Вообще-то, в группе, да и в целом в компании, не было принято распространяться о себе. Собирались здесь люди разные, с такими событиями в судьбе, что, возможно, и через полвека о них нельзя было рассказывать. Могли кратко упомянуть о прошедшем отпуске. Смеха ради и если было что. А так - никто никого ни о чём не расспрашивал и сам помалкивал. Все понимали, что собрались здесь работать, а не устраивать что-то типа "клуба анонимных алкоголиков". Или как оно там называется.
Да и желания особого не было грузить себя чужими судьбами. У всех были свои "скелеты в шкафу" и "тараканы в голове".
Скиф всё больше проводил времени в парке при госпитале. Всё-таки, в последнее время, окружающая его действительность была ограничена жилым боксом, кабиной "хаммера", скудной природой вдоль маршрута патрулирования или, опротивевшей уже в конце первого месяца работы, унылой городской застройкой. Плюс стрессы. Потому что, никто не стал бы платить четыре сотни долларов в день за прогулки на природе и пикники. Платили совсем за другие вещи. За работающий нефтепровод, за целостность охраняемых объектов и особ.
Часто Скиф ложился в тени на траву и думал, как же это здорово, вот так вот беззаботно валяться, не думая о том, что тебя могут подстрелить, что надо держать связь, чаще смотреть по сторонам и, в случае чего, стрелять первым. С усмешкой над самим собой, он заметил, что выбирает для отдыха места, не просматриваемые со стороны аллей. Желание укрыться стало почти инстинктом.

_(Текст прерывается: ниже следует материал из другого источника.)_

bile acid 7beta-dehydroxylation in an organism or community that the file does not name
Subsystem of filtered-Reactions.tbl (DriesClose/Validation-PaRMMoSaHN), a genome-scale metabolic model of an organism or community that the file does not name. It holds 6 reactions and 8 genes.

1. 3alpha-Hydroxy-5beta-cholanate:NAD+ oxidoreductase (rxn02890_c0), EC 1.1.1.52
   NAD + Lithocholate ⇌ H+ + NADH + 3-Oxo-5beta-cholanate  (cytosol)
   Genes: BPNJPA_01110 or BPNJPA_11620

2. 3-dehydro-bile acid Δ4,6-reductase (rxn41554_c0), EC 1.3.1.116
   H+ + NADH + 12alpha-Hydroxy-3-oxochola-4,6-dienoate → NAD + 12-alpha-hydroxy-3 oxochol-4-enoate  (cytosol)
   Genes: BPNJPA_03350 or BPNJPA_03560 or BPNJPA_06575 or BPNJPA_07510 or BPNJPA_08855

3. rxn43871_c0, EC 1.3.1.114
   H+ + NADH + 12-alpha-hydroxy-3 oxochol-4-enoate → NAD + (5beta,12alpha)-12-hydroxy-3-oxocholan-24-oate  (cytosol)
   Genes: BPNJPA_08170

4. 3alpha-hydroxycholanate dehydrogenase (NAD+) utilizing DCA (rxn45097_c0)
   NAD + Deoxycholate ⇌ H+ + NADH + (5beta,12alpha)-12-hydroxy-3-oxocholan-24-oate  (cytosol)
   Genes: BPNJPA_01110 or BPNJPA_11620

5. 3-dehydro-bile acid Δ4,6-reductase (rxn90081_c0), EC 1.3.1.116
   H+ + NADH + 3-oxochol-4,6-dienoate-c0 → NAD + 3-oxochol-4-en-24-oate-c0  (cytosol)
   Genes: BPNJPA_03350 or BPNJPA_03560 or BPNJPA_06575 or BPNJPA_07510 or BPNJPA_08855

6. 3-dehydro-bile acid Δ4,6-reductase (rxn90082_c0), EC 1.3.1.114
   H+ + NADH + 3-oxochol-4-en-24-oate-c0 → NAD + 3-Oxo-5beta-cholanate  (cytosol)
   Genes: BPNJPA_08170

Genes: BPNJPA_01110, BPNJPA_11620, BPNJPA_03350, BPNJPA_03560, BPNJPA_06575, BPNJPA_07510, BPNJPA_08855, BPNJPA_08170
Valine, leucine and isoleucine degradation in Lactiplantibacillus plantarum
Subsystem of Lactobacillus plantarum strain Nizo2877 (Tjmoutinho/Lactobacillus), a genome-scale metabolic model of Lactiplantibacillus plantarum. It holds 3 reactions and 1 gene.
The model file names no subsystems; reactions are grouped by the subsystem or pathway that their identifiers have in BiGG, VMH, KEGG or MetaCyc.

reaction | equation | compartment | EC | gene rule | PMID
rxn01575_c: L-Isoleucine:2-oxoglutarate aminotransferase | 2-Oxoglutarate + L-Isoleucine <=> L-Glutamate + 3MOP | cytosol | 2.6.1.42 | 1590_._155_._peg_._1778 | -
rxn00903_c: L-Valine:2-oxoglutarate aminotransferase | 2-Oxoglutarate + L-Valine <=> L-Glutamate + 3-Methyl-2-oxobutanoate | cytosol | 2.6.1.42, 2.6.1.6 | 1590_._155_._peg_._1778 | -
rxn00806_c: L-Leucine:2-oxoglutarate aminotransferase | 2-Oxoglutarate + L-Leucine <=> L-Glutamate + 4MOP | cytosol | 2.6.1.42, 2.6.1.6, 2.6.1.67 | 1590_._155_._peg_._1778 | -
One subsystem of Gut microbiome atlas model msp_0060, a genome-scale metabolic model of Lachnospiraceae bacterium CIM:MAG 844 / Firmicutes bacterium CAG:95 (metagenomic species pangenome msp_0060): 3 reactions.
The model file names no subsystems; reactions are grouped by the subsystem or pathway that their identifiers have in BiGG, VMH, KEGG or MetaCyc.

- L-Glutamate ⇌ D-Glutamate in the cytosol. L-Glutamate racemase (EC 5.1.1.3), no gene assigned.
- ATP + D-Glutamate + UDP-N-acetylmuramoyl-L-alanine → ADP + Phosphate + H+ + UDP-N-acetylmuramoyl-L-alanyl-D-glutamate in the cytosol. UDP-N-acetylmuramoyl-L-alanine:D-glutamate ligase(ADP-forming) (EC 6.3.2.9), no gene assigned.
- ATP + L-Alanine + UDP-MurNAc → ADP + Phosphate + H+ + UDP-N-acetylmuramoyl-L-alanine in the cytosol. UDP-N-acetylmuramate:L-alanine ligase (ADP-forming) (EC 6.3.2.8), no gene assigned.

Subsystem: D-Glutamine and D-glutamate metabolism
- 6.6138e-11 prot_B0YJ81 [extracellular] + pmet_HMR_2336 [cytosol] => H2O [cytosol] + trans,cis-2,17-hexacosadienoyl-CoA [cytosol]. (No3), encoded by HACD1.
- 6.6138e-11 prot_Q6Y1H2 [extracellular] + pmet_HMR_2336 [cytosol] => H2O [cytosol] + trans,cis-2,17-hexacosadienoyl-CoA [cytosol]. (No4), encoded by HACD2.
- 0.00010288 prot_Q9BW60 [extracellular] + pmet_HMR_2332 [cytosol] => 3-oxo-hexacosenoyl-CoA [cytosol] + CO2 [cytosol] + CoA [cytosol]. (No2), encoded by ELOVL1.
- 0.00010288 prot_A1L3X0 [extracellular] + pmet_HMR_2332 [cytosol] => 3-oxo-hexacosenoyl-CoA [cytosol] + CO2 [cytosol] + CoA [cytosol]. (No3), encoded by ELOVL7.
- 0.00010288 prot_Q9H5J4 [extracellular] + pmet_HMR_2332 [cytosol] => 3-oxo-hexacosenoyl-CoA [cytosol] + CO2 [cytosol] + CoA [cytosol]. (No4), encoded by ELOVL6.
- 0.00010288 prot_Q9NXB9 [extracellular] + pmet_HMR_2332 [cytosol] => 3-oxo-hexacosenoyl-CoA [cytosol] + CO2 [cytosol] + CoA [cytosol]. (No5), encoded by ELOVL2.
- 6.6138e-11 prot_Q9BW72 [extracellular] + pmet_HMR_2328 [cytosol] => H2O [cytosol] + trans,cis-2,15-tetracosadienoyl-CoA [cytosol]. (No2), encoded by HIGD2A.
- 6.6138e-11 prot_B0YJ81 [extracellular] + pmet_HMR_2328 [cytosol] => H2O [cytosol] + trans,cis-2,15-tetracosadienoyl-CoA [cytosol]. (No3), encoded by HACD1.
- 6.6138e-11 prot_Q6Y1H2 [extracellular] + pmet_HMR_2328 [cytosol] => H2O [cytosol] + trans,cis-2,15-tetracosadienoyl-CoA [cytosol]. (No4), encoded by HACD2.
- 0.00010288 prot_Q9BW60 [extracellular] + pmet_HMR_2324 [cytosol] => 3-oxo-cis-15-tetracosaenoyl-CoA [cytosol] + CO2 [cytosol] + CoA [cytosol]. (No2), encoded by ELOVL1.
- 0.00010288 prot_A1L3X0 [extracellular] + pmet_HMR_2324 [cytosol] => 3-oxo-cis-15-tetracosaenoyl-CoA [cytosol] + CO2 [cytosol] + CoA [cytosol]. (No3), encoded by ELOVL7.
- 0.00010288 prot_Q9H5J4 [extracellular] + pmet_HMR_2324 [cytosol] => 3-oxo-cis-15-tetracosaenoyl-CoA [cytosol] + CO2 [cytosol] + CoA [cytosol]. (No4), encoded by ELOVL6.
- 0.00010288 prot_Q9NXB9 [extracellular] + pmet_HMR_2324 [cytosol] => 3-oxo-cis-15-tetracosaenoyl-CoA [cytosol] + CO2 [cytosol] + CoA [cytosol]. (No5), encoded by ELOVL2.
- 6.6138e-11 prot_Q9BW72 [extracellular] + pmet_HMR_2319 [cytosol] => H2O [cytosol] + trans,cis-2,13-docosadienoyl-CoA [cytosol]. (No2), encoded by HIGD2A.
- 6.6138e-11 prot_B0YJ81 [extracellular] + pmet_HMR_2319 [cytosol] => H2O [cytosol] + trans,cis-2,13-docosadienoyl-CoA [cytosol]. (No3), encoded by HACD1.
- 6.6138e-11 prot_Q6Y1H2 [extracellular] + pmet_HMR_2319 [cytosol] => H2O [cytosol] + trans,cis-2,13-docosadienoyl-CoA [cytosol]. (No4), encoded by HACD2.
- 0.00010288 prot_Q9BW60 [extracellular] + pmet_HMR_2315 [cytosol] => 3-oxo-13cis-docosenoyl-CoA [cytosol] + CO2 [cytosol] + CoA [cytosol]. (No2), encoded by ELOVL1.
- 0.00010288 prot_A1L3X0 [extracellular] + pmet_HMR_2315 [cytosol] => 3-oxo-13cis-docosenoyl-CoA [cytosol] + CO2 [cytosol] + CoA [cytosol]. (No3), encoded by ELOVL7.
- 0.00010288 prot_Q9H5J4 [extracellular] + pmet_HMR_2315 [cytosol] => 3-oxo-13cis-docosenoyl-CoA [cytosol] + CO2 [cytosol] + CoA [cytosol]. (No4), encoded by ELOVL6.
- 0.00010288 prot_Q9NXB9 [extracellular] + pmet_HMR_2315 [cytosol] => 3-oxo-13cis-docosenoyl-CoA [cytosol] + CO2 [cytosol] + CoA [cytosol]. (No5), encoded by ELOVL2.
- pmet_HMR_2309 [cytosol] + 6.6138e-11 prot_Q9BW72 [extracellular] => H2O [cytosol] + trans,cis-2,11-eicosadienoyl-CoA [cytosol]. (No2), encoded by HIGD2A.
- 6.6138e-11 prot_B0YJ81 [extracellular] + pmet_HMR_2309 [cytosol] => H2O [cytosol] + trans,cis-2,11-eicosadienoyl-CoA [cytosol]. (No3), encoded by HACD1.
- 6.6138e-11 prot_Q6Y1H2 [extracellular] + pmet_HMR_2309 [cytosol] => H2O [cytosol] + trans,cis-2,11-eicosadienoyl-CoA [cytosol]. (No4), encoded by HACD2.
- 0.00010288 prot_Q9BW60 [extracellular] + pmet_HMR_2305 [cytosol] => 3-oxo-11-cis-eicosenoyl-CoA [cytosol] + CO2 [cytosol] + CoA [cytosol]. (No2), encoded by ELOVL1.
- 0.00010288 prot_A1L3X0 [extracellular] + pmet_HMR_2305 [cytosol] => 3-oxo-11-cis-eicosenoyl-CoA [cytosol] + CO2 [cytosol] + CoA [cytosol]. (No3), encoded by ELOVL7.
- 0.00010288 prot_Q9H5J4 [extracellular] + pmet_HMR_2305 [cytosol] => 3-oxo-11-cis-eicosenoyl-CoA [cytosol] + CO2 [cytosol] + CoA [cytosol]. (No4), encoded by ELOVL6.
- 0.00010288 prot_Q9NXB9 [extracellular] + pmet_HMR_2305 [cytosol] => 3-oxo-11-cis-eicosenoyl-CoA [cytosol] + CO2 [cytosol] + CoA [cytosol]. (No5), encoded by ELOVL2.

По несколько раз в день, в палате, в коридоре, иногда в парке, Скиф встречал рыжеволосую медсестру. Она вечно была занята. Вечно спешила куда-то. Иногда, они встречались взглядами. Рыжеволосая слегка улыбалась краешками губ, совсем чуть-чуть, говорила традиционные "хай" или "хэлло", иногда "монниниг" и улетала дальше по своим делам. Среднего роста "тростиночка" в салатовых курточке и штанах, обязательных для медперсонала отделения в котором лежал Скиф.
Никакого буйства чувств у Скифа она не вызывала, ему было просто приятно смотреть на неё.
По собственному опыту, по скупым рассказам других, Скиф знал, что после выхода из зоны боевых действий, в отпуске, например, в отношении женщин было два стереотипа поведения. Либо "бойца" носило как ураган и ему было всё равно кого и как трахать, лишь бы этот процесс не прекращался, либо наступал сексуальный ступор и не было никаких желаний вообще. Потом, через некоторое время, всё, как правило, становилось на свои места в соответствии с личными особенностями каждого, но в первое время, такие отклонения наблюдались. Любовь и война - явления диаметрально противоположные, поэтому переход от ненависти к нежности затягивался надолго.
В этот раз они встретились совершенно случайно. В миниатюрном кафе на первом этаже, в вестибюле со стеклянной стеной с видом. Она сидела за столиком у стены с чашечкой кофе и смотрела на парк. Вообще-то, это было кафе для персонала. Скиф, по причине отсутствия денег и кредитной карточки, оставшихся на базе, туда не заглядывал, но в этот раз, увидев рыжеволосую, решился.